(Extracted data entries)

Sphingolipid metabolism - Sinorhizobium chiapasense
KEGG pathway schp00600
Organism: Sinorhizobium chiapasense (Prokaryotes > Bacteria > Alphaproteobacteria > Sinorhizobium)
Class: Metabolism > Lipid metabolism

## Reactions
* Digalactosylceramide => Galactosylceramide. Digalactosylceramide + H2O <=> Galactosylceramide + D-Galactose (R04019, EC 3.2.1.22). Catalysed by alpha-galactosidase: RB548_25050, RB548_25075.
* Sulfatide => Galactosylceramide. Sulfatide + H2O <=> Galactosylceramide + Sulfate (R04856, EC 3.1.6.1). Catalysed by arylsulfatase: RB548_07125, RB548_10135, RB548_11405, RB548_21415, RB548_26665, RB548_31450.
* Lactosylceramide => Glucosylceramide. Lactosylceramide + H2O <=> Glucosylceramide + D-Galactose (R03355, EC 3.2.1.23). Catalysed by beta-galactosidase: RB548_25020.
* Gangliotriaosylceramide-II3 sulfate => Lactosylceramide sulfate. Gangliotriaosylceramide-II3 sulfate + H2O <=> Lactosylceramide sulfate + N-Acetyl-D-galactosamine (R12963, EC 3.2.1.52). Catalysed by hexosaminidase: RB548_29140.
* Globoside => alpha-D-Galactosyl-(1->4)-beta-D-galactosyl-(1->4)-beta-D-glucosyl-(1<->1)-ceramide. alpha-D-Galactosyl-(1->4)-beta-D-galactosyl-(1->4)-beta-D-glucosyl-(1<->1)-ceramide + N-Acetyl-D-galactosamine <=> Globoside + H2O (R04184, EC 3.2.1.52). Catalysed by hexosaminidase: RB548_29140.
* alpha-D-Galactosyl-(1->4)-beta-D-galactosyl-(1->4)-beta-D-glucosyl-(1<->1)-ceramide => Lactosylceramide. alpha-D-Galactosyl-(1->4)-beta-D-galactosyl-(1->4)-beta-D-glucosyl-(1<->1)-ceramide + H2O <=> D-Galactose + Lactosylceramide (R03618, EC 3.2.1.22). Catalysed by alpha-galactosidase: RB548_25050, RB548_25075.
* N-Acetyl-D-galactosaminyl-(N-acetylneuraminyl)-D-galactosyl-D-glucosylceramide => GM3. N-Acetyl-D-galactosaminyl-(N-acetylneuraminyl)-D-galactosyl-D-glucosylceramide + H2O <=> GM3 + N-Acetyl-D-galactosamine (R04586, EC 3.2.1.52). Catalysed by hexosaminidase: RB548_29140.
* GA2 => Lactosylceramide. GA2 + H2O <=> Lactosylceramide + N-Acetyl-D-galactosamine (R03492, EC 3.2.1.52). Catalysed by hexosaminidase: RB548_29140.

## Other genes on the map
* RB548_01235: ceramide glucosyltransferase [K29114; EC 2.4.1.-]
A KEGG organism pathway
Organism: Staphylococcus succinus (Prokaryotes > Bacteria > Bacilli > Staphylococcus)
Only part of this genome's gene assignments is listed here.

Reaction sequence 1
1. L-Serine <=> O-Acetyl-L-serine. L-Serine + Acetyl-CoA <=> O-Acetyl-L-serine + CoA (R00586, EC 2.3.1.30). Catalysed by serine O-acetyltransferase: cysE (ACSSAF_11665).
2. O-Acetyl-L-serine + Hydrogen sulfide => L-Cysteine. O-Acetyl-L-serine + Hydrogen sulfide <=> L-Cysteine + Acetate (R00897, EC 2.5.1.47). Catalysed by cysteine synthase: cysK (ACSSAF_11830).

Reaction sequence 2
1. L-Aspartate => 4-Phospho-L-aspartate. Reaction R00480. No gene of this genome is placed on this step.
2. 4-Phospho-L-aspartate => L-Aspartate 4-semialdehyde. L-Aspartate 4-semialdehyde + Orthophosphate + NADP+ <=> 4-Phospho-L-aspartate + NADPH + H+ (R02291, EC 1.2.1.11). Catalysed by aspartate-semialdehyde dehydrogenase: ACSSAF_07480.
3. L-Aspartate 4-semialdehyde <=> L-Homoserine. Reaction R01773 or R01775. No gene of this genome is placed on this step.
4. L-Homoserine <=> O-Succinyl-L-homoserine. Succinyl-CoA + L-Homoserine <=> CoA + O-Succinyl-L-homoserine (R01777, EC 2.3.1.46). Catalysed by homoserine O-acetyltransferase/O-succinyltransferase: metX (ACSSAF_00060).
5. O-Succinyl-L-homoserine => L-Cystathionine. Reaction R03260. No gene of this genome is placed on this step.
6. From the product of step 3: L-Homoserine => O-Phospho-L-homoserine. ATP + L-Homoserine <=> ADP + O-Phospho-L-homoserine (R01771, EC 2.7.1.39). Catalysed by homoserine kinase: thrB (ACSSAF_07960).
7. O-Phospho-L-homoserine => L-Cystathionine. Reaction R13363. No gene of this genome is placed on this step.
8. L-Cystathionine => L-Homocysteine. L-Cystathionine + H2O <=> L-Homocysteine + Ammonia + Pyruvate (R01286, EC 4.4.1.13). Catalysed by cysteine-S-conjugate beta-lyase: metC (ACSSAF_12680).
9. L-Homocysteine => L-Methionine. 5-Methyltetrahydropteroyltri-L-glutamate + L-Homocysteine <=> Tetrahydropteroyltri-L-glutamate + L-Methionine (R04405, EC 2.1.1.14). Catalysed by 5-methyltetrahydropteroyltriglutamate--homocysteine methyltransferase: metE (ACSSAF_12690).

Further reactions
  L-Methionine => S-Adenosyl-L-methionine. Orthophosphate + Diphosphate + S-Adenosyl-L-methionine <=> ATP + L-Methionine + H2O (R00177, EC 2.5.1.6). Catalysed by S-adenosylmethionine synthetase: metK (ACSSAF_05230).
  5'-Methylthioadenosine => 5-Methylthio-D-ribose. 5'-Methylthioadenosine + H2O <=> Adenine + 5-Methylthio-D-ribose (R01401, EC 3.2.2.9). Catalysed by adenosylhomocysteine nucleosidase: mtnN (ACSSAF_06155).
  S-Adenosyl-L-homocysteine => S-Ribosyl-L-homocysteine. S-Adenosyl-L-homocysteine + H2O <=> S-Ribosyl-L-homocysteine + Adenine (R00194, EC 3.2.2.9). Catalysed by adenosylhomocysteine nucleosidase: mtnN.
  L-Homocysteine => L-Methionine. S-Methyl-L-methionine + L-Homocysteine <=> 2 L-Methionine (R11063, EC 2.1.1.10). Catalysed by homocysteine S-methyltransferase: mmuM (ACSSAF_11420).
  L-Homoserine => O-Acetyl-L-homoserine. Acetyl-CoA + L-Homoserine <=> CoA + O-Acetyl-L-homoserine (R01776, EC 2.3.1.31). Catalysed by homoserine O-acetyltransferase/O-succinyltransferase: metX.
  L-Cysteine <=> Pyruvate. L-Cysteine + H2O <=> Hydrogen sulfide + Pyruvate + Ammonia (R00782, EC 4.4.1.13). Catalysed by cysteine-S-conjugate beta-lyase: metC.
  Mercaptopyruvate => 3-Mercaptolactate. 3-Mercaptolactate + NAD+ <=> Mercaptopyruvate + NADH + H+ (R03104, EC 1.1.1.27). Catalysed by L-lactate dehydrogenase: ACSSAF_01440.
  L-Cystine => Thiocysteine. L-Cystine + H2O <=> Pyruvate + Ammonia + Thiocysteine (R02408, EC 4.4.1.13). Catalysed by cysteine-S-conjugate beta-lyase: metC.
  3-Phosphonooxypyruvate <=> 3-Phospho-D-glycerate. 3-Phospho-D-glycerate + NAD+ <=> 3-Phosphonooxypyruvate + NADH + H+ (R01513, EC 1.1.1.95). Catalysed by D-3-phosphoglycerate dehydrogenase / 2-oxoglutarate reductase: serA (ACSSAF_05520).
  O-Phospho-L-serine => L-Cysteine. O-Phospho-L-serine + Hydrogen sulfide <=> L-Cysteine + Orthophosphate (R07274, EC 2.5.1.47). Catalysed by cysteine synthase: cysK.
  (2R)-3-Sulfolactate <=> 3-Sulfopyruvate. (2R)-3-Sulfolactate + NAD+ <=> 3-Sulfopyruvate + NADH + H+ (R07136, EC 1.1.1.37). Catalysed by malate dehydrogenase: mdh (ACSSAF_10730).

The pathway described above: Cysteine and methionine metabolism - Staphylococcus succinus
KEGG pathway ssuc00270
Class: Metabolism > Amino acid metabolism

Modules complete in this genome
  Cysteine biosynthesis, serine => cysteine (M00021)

-- Problem to solve --
Your answer should be only a number: how many lines in the records hold the word "metX".

-- Exercise result --
2